[Opening Materials provided section]
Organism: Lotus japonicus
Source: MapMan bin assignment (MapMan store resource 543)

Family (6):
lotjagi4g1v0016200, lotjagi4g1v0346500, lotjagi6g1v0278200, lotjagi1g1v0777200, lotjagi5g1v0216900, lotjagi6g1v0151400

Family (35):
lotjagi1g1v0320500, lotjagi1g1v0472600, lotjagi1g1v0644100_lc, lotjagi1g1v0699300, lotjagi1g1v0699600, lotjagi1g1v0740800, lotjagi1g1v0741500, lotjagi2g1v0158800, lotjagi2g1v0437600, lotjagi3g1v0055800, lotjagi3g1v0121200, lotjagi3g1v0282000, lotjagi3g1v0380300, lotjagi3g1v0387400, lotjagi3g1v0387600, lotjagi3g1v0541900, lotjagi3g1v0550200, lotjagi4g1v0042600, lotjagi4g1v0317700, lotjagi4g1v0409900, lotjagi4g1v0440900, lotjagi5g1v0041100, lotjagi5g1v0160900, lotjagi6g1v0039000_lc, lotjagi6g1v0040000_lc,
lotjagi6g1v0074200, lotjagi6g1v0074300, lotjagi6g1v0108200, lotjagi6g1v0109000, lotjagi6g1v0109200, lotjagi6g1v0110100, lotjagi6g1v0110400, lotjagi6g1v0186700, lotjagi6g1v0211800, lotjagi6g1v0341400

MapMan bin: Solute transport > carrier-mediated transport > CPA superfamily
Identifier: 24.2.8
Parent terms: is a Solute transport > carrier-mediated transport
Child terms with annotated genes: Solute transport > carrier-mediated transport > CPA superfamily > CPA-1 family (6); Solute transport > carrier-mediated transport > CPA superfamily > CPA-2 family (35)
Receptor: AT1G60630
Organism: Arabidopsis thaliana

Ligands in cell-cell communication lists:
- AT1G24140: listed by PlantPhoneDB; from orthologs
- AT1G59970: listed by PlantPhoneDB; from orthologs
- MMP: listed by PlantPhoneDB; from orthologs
[Closing Materials provided section]
Show the lines of the entries that include the string "terms", copying each in full.

Parent terms: is a Solute transport > carrier-mediated transport
Child terms with annotated genes: Solute transport > carrier-mediated transport > CPA superfamily > CPA-1 family (6); Solute transport > carrier-mediated transport > CPA superfamily > CPA-2 family (35)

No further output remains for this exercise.